Financiado pelo Banco Interamericano de Desenvolvimento (BID), o maior projeto, de US$ 750 milhões, será destinado ao Programa Global de Crédito Emergencial do Banco Nacional de Desenvolvimento Econômico e Social (BNDES), que financia micro, pequenas e médias empresas afetadas pela pandemia do novo coronavírus. O projeto terá abrangência nacional.

A Cofiex também autorizou o BID a emprestar US$ 30 milhões para o Banco de Desenvolvimento do Espírito Santo (Bandes). O dinheiro será usado para Programa Global de Crédito para a Defesa do Setor Produtivo e o Emprego naquele estado.

O terceiro financiamento aprovado é um financiamento de 7 milhões de euros do banco estatal de fomento alemão KfW Bankengruppe para ações complementares do Programa Águas do Sertão, no Ceará.
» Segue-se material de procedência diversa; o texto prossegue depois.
# Ascorbate and aldarate metabolism - Bacillus atrophaeus
KEGG pathway bae00053
Organism: Bacillus atrophaeus (Prokaryotes > Bacteria > Bacilli > Bacillus)
Class: Metabolism > Carbohydrate metabolism

Reactions:
- UDP-glucose => UDP-glucuronate. UDP-glucose + H2O + 2 NAD+ <=> UDP-glucuronate + 2 NADH + 2 H+ (R00286, EC 1.1.1.22). Catalysed by UDPglucose 6-dehydrogenase: BATR1942_15685, BATR1942_16035.
- Ascorbate => L-Ascorbate 6-phosphate. Protein N(pi)-phospho-L-histidine + Ascorbate <=> Protein histidine + L-Ascorbate 6-phosphate (R07671, EC 2.7.1.194). Catalysed by ascorbate PTS system EIIB component: BATR1942_15940; ascorbate PTS system EIIC component: ulaA (BATR1942_15945).
- L-Ribulose 5-phosphate <=> D-Xylulose 5-phosphate (R05850, EC 5.1.3.4). Catalysed by L-ribulose-5-phosphate 4-epimerase: BATR1942_12150.
- D-Glucuronolactone <=> D-Glucarate. D-Glucuronolactone + NAD+ + 2 H2O <=> D-Glucarate + NADH + H+ (R02957, EC 1.2.1.3). Catalysed by aldehyde dehydrogenase (NAD+): BATR1942_16875, BATR1942_08325, BATR1942_17945.
- D-Glucarate <=> 5-Dehydro-4-deoxy-D-glucarate. D-Glucarate <=> 5-Dehydro-4-deoxy-D-glucarate + H2O (R02752, EC 4.2.1.40). Catalysed by glucarate dehydratase: BATR1942_19890.
- 5-Dehydro-4-deoxy-D-glucarate <=> 2,5-Dioxopentanoate. 5-Dehydro-4-deoxy-D-glucarate <=> 2,5-Dioxopentanoate + H2O + CO2 (R02279, EC 4.2.1.41). Catalysed by 5-dehydro-4-deoxyglucarate dehydratase: BATR1942_19875.
- 2,5-Dioxopentanoate <=> 2-Oxoglutarate. 2,5-Dioxopentanoate + NADP+ + H2O <=> 2-Oxoglutarate + NADPH + H+ (R00264, EC 1.2.1.3). Catalysed by aldehyde dehydrogenase (NAD+): BATR1942_16875, BATR1942_08325, BATR1942_17945.
- D-Glucarate <=> 2-Dehydro-3-deoxy-D-glucarate. D-Glucarate <=> 2-Dehydro-3-deoxy-D-glucarate + H2O (R08056, EC 4.2.1.40). Catalysed by glucarate dehydratase: BATR1942_19890.
- D-Galactaro-1,4-lactone <=> 5-Dehydro-4-deoxy-D-glucarate (R10847, EC 5.5.1.27). Catalysed by D-galactarolactone cycloisomerase: BATR1942_03120.
- D-Galactarate <=> 5-Dehydro-4-deoxy-D-glucarate. D-Galactarate <=> 5-Dehydro-4-deoxy-D-glucarate + H2O (R05608, EC 4.2.1.42). Catalysed by galactarate dehydratase: BATR1942_19900.

Compounds on the map:
Pyruvate; 2-Oxoglutarate; UDP-glucose; Ascorbate; GDP-mannose; myo-Inositol; UDP-glucuronate; D-Glucuronate; D-Arabinose; D-Xylulose 5-phosphate; L-Arabinose; D-Galacturonate; 2,5-Dioxopentanoate; L-Arabinonate; D-Tagaturonate; UDP-D-galacturonate; 3-Dehydro-L-gulonate; D-Arabinono-1,4-lactone; 5-Dehydro-4-deoxy-D-glucarate; 2-Dehydro-3-deoxy-L-arabinonate; L-Gulonate; D-Glucarate; D-Arabinonate; D-Galactarate; L-Gulono-1,4-lactone; Monodehydroascorbate; L-Ribulose 5-phosphate; L-Arabinono-1,4-lactone; L-Galactono-1,4-lactone; 2-Hydroxy-3-oxopropanoate; Threonate; L-Galactose; GDP-L-galactose; D-Glucuronolactone; beta-D-Glucuronoside; 3-Dehydro-L-threonate; L-xylo-Hexulonolactone; L-Xylulose 5-phosphate; 2-Dehydro-3-deoxy-D-xylonate; 2-Dehydro-3-deoxy-D-glucarate; 1-Phospho-alpha-D-galacturonate; (4R,5S)-4,5,6-Trihydroxy-2,3-dioxohexanoate; D-Glucuronate 1-phosphate; L-Xylonate; L-Lyxonate; Dehydroascorbate; Dehydro-D-arabinono-1,4-lactone; 3-Dehydro-L-gulonate 6-phosphate; L-Gulose; L-Gulose 1-phosphate; GDP-L-gulose; beta-L-Galactose 1-phosphate; L-Galactonate; L-Ascorbate 6-phosphate; D-Galactaro-1,5-lactone; D-Galactaro-1,4-lactone; L-Galactono-1,5-lactone

Related pathways:
- Citrate cycle (TCA cycle); Pentose and glucuronate interconversions; Fructose and mannose metabolism; Amino sugar and nucleotide sugar metabolism; Glyoxylate and dicarboxylate metabolism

Os recursos serão emprestados a fundo perdido, sem a necessidade de serem reembolsados.

Composta por representantes dos ministérios da Economia e das Relações Exteriores, a Cofiex aprova a primeira etapa da obtenção de empréstimos externos com garantia da União, quando o Tesouro Nacional cobre eventuais inadimplências em operações de crédito. Os projetos foram aprovados em reunião eletrônica, que ocorre no formato virtual durante a pandemia de covid-19.